TASK DETAILS:
Copy the records below exactly.

── DATA FOR THIS EXERCISE ──

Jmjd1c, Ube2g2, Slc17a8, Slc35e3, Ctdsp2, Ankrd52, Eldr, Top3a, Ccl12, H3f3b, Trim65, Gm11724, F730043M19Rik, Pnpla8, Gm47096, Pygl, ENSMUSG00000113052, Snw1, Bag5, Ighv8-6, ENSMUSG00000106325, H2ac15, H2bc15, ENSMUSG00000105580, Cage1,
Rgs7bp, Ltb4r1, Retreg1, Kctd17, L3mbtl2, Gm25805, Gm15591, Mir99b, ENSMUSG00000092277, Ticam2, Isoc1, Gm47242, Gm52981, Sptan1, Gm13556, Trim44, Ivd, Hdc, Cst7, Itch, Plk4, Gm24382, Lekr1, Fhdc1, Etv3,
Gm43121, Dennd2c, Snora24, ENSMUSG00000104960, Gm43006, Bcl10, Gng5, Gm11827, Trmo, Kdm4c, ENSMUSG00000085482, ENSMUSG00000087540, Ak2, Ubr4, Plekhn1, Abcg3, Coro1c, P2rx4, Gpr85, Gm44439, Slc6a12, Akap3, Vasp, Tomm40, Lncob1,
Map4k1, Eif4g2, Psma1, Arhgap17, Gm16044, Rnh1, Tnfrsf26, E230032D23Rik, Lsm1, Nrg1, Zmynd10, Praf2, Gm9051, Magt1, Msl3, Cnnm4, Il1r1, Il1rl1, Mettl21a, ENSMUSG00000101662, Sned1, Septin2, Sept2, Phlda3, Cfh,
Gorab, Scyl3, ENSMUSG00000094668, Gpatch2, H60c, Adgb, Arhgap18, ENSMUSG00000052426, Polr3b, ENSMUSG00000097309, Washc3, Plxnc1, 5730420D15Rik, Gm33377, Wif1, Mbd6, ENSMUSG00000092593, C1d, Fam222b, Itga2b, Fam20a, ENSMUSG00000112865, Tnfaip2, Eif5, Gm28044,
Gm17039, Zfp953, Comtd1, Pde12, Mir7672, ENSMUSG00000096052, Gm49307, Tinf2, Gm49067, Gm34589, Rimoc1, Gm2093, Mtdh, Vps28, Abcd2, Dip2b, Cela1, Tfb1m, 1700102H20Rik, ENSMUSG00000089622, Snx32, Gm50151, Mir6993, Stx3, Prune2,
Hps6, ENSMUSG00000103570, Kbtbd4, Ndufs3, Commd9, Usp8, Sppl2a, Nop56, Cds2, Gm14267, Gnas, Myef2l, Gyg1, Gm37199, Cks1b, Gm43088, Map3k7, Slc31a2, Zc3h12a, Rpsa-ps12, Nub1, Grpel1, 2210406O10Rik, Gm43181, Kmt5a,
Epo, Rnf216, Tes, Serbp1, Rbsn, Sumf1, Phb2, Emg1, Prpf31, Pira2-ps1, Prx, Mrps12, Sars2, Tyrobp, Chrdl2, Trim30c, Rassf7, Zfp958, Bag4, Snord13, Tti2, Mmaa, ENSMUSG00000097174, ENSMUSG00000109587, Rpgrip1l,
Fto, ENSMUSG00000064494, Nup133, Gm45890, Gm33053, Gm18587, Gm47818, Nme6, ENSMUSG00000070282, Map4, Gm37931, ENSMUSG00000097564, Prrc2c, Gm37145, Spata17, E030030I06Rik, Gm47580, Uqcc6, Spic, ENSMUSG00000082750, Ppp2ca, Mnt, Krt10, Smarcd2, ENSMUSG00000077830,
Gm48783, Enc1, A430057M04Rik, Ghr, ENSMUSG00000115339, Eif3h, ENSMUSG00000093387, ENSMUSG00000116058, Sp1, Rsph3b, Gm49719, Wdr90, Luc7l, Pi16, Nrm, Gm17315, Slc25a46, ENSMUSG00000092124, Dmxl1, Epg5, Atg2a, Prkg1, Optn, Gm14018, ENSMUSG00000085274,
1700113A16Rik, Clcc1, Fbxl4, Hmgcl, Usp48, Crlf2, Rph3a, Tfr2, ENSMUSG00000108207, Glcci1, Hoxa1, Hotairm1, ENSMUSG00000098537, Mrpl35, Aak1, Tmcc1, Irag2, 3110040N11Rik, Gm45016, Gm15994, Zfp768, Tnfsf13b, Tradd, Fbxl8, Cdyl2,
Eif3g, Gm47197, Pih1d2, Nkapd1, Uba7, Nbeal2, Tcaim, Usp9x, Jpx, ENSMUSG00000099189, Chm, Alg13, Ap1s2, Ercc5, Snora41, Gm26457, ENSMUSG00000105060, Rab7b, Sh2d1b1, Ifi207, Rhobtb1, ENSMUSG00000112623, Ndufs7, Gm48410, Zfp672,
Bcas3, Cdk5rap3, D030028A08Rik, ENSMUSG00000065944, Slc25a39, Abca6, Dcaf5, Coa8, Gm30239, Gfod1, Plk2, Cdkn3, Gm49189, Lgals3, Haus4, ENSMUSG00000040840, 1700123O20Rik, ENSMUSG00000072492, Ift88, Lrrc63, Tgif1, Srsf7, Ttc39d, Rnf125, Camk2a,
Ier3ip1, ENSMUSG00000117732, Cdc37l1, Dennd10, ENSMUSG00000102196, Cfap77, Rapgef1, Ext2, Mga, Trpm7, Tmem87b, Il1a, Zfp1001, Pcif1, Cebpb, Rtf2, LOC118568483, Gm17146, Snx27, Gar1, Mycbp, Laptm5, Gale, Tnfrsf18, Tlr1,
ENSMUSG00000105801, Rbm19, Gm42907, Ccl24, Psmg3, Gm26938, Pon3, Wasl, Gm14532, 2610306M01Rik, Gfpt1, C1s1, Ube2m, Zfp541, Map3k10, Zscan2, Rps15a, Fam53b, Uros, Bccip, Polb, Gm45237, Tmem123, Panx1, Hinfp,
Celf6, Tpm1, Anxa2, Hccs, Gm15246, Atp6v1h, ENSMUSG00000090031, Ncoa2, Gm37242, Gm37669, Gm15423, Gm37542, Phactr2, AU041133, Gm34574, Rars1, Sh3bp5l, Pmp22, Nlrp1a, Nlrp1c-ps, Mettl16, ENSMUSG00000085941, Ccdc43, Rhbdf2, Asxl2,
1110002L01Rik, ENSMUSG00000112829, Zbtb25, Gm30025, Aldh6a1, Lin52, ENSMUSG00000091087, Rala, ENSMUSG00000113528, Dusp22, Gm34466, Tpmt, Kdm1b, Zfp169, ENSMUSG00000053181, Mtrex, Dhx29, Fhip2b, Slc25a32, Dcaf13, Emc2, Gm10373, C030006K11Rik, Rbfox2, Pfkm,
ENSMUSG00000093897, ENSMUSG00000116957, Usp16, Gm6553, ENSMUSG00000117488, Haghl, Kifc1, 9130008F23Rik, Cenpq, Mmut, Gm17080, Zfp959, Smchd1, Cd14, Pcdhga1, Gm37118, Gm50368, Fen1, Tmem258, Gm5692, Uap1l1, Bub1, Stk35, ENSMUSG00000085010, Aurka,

───

RESPONSE TO THIS TASK:
Jmjd1c, Ube2g2, Slc17a8, Slc35e3, Ctdsp2, Ankrd52, Eldr, Top3a, Ccl12, H3f3b, Trim65, Gm11724, F730043M19Rik, Pnpla8, Gm47096, Pygl, ENSMUSG00000113052, Snw1, Bag5, Ighv8-6, ENSMUSG00000106325, H2ac15, H2bc15, ENSMUSG00000105580, Cage1,
Rgs7bp, Ltb4r1, Retreg1, Kctd17, L3mbtl2, Gm25805, Gm15591, Mir99b, ENSMUSG00000092277, Ticam2, Isoc1, Gm47242, Gm52981, Sptan1, Gm13556, Trim44, Ivd, Hdc, Cst7, Itch, Plk4, Gm24382, Lekr1, Fhdc1, Etv3,
Gm43121, Dennd2c, Snora24, ENSMUSG00000104960, Gm43006, Bcl10, Gng5, Gm11827, Trmo, Kdm4c, ENSMUSG00000085482, ENSMUSG00000087540, Ak2, Ubr4, Plekhn1, Abcg3, Coro1c, P2rx4, Gpr85, Gm44439, Slc6a12, Akap3, Vasp, Tomm40, Lncob1,
Map4k1, Eif4g2, Psma1, Arhgap17, Gm16044, Rnh1, Tnfrsf26, E230032D23Rik, Lsm1, Nrg1, Zmynd10, Praf2, Gm9051, Magt1, Msl3, Cnnm4, Il1r1, Il1rl1, Mettl21a, ENSMUSG00000101662, Sned1, Septin2, Sept2, Phlda3, Cfh,
Gorab, Scyl3, ENSMUSG00000094668, Gpatch2, H60c, Adgb, Arhgap18, ENSMUSG00000052426, Polr3b, ENSMUSG00000097309, Washc3, Plxnc1, 5730420D15Rik, Gm33377, Wif1, Mbd6, ENSMUSG00000092593, C1d, Fam222b, Itga2b, Fam20a, ENSMUSG00000112865, Tnfaip2, Eif5, Gm28044,
Gm17039, Zfp953, Comtd1, Pde12, Mir7672, ENSMUSG00000096052, Gm49307, Tinf2, Gm49067, Gm34589, Rimoc1, Gm2093, Mtdh, Vps28, Abcd2, Dip2b, Cela1, Tfb1m, 1700102H20Rik, ENSMUSG00000089622, Snx32, Gm50151, Mir6993, Stx3, Prune2,
Hps6, ENSMUSG00000103570, Kbtbd4, Ndufs3, Commd9, Usp8, Sppl2a, Nop56, Cds2, Gm14267, Gnas, Myef2l, Gyg1, Gm37199, Cks1b, Gm43088, Map3k7, Slc31a2, Zc3h12a, Rpsa-ps12, Nub1, Grpel1, 2210406O10Rik, Gm43181, Kmt5a,
Epo, Rnf216, Tes, Serbp1, Rbsn, Sumf1, Phb2, Emg1, Prpf31, Pira2-ps1, Prx, Mrps12, Sars2, Tyrobp, Chrdl2, Trim30c, Rassf7, Zfp958, Bag4, Snord13, Tti2, Mmaa, ENSMUSG00000097174, ENSMUSG00000109587, Rpgrip1l,
Fto, ENSMUSG00000064494, Nup133, Gm45890, Gm33053, Gm18587, Gm47818, Nme6, ENSMUSG00000070282, Map4, Gm37931, ENSMUSG00000097564, Prrc2c, Gm37145, Spata17, E030030I06Rik, Gm47580, Uqcc6, Spic, ENSMUSG00000082750, Ppp2ca, Mnt, Krt10, Smarcd2, ENSMUSG00000077830,
Gm48783, Enc1, A430057M04Rik, Ghr, ENSMUSG00000115339, Eif3h, ENSMUSG00000093387, ENSMUSG00000116058, Sp1, Rsph3b, Gm49719, Wdr90, Luc7l, Pi16, Nrm, Gm17315, Slc25a46, ENSMUSG00000092124, Dmxl1, Epg5, Atg2a, Prkg1, Optn, Gm14018, ENSMUSG00000085274,
1700113A16Rik, Clcc1, Fbxl4, Hmgcl, Usp48, Crlf2, Rph3a, Tfr2, ENSMUSG00000108207, Glcci1, Hoxa1, Hotairm1, ENSMUSG00000098537, Mrpl35, Aak1, Tmcc1, Irag2, 3110040N11Rik, Gm45016, Gm15994, Zfp768, Tnfsf13b, Tradd, Fbxl8, Cdyl2,
Eif3g, Gm47197, Pih1d2, Nkapd1, Uba7, Nbeal2, Tcaim, Usp9x, Jpx, ENSMUSG00000099189, Chm, Alg13, Ap1s2, Ercc5, Snora41, Gm26457, ENSMUSG00000105060, Rab7b, Sh2d1b1, Ifi207, Rhobtb1, ENSMUSG00000112623, Ndufs7, Gm48410, Zfp672,
Bcas3, Cdk5rap3, D030028A08Rik, ENSMUSG00000065944, Slc25a39, Abca6, Dcaf5, Coa8, Gm30239, Gfod1, Plk2, Cdkn3, Gm49189, Lgals3, Haus4, ENSMUSG00000040840, 1700123O20Rik, ENSMUSG00000072492, Ift88, Lrrc63, Tgif1, Srsf7, Ttc39d, Rnf125, Camk2a,
Ier3ip1, ENSMUSG00000117732, Cdc37l1, Dennd10, ENSMUSG00000102196, Cfap77, Rapgef1, Ext2, Mga, Trpm7, Tmem87b, Il1a, Zfp1001, Pcif1, Cebpb, Rtf2, LOC118568483, Gm17146, Snx27, Gar1, Mycbp, Laptm5, Gale, Tnfrsf18, Tlr1,
ENSMUSG00000105801, Rbm19, Gm42907, Ccl24, Psmg3, Gm26938, Pon3, Wasl, Gm14532, 2610306M01Rik, Gfpt1, C1s1, Ube2m, Zfp541, Map3k10, Zscan2, Rps15a, Fam53b, Uros, Bccip, Polb, Gm45237, Tmem123, Panx1, Hinfp,
Celf6, Tpm1, Anxa2, Hccs, Gm15246, Atp6v1h, ENSMUSG00000090031, Ncoa2, Gm37242, Gm37669, Gm15423, Gm37542, Phactr2, AU041133, Gm34574, Rars1, Sh3bp5l, Pmp22, Nlrp1a, Nlrp1c-ps, Mettl16, ENSMUSG00000085941, Ccdc43, Rhbdf2, Asxl2,
1110002L01Rik, ENSMUSG00000112829, Zbtb25, Gm30025, Aldh6a1, Lin52, ENSMUSG00000091087, Rala, ENSMUSG00000113528, Dusp22, Gm34466, Tpmt, Kdm1b, Zfp169, ENSMUSG00000053181, Mtrex, Dhx29, Fhip2b, Slc25a32, Dcaf13, Emc2, Gm10373, C030006K11Rik, Rbfox2, Pfkm,
ENSMUSG00000093897, ENSMUSG00000116957, Usp16, Gm6553, ENSMUSG00000117488, Haghl, Kifc1, 9130008F23Rik, Cenpq, Mmut, Gm17080, Zfp959, Smchd1, Cd14, Pcdhga1, Gm37118, Gm50368, Fen1, Tmem258, Gm5692, Uap1l1, Bub1, Stk35, ENSMUSG00000085010, Aurka,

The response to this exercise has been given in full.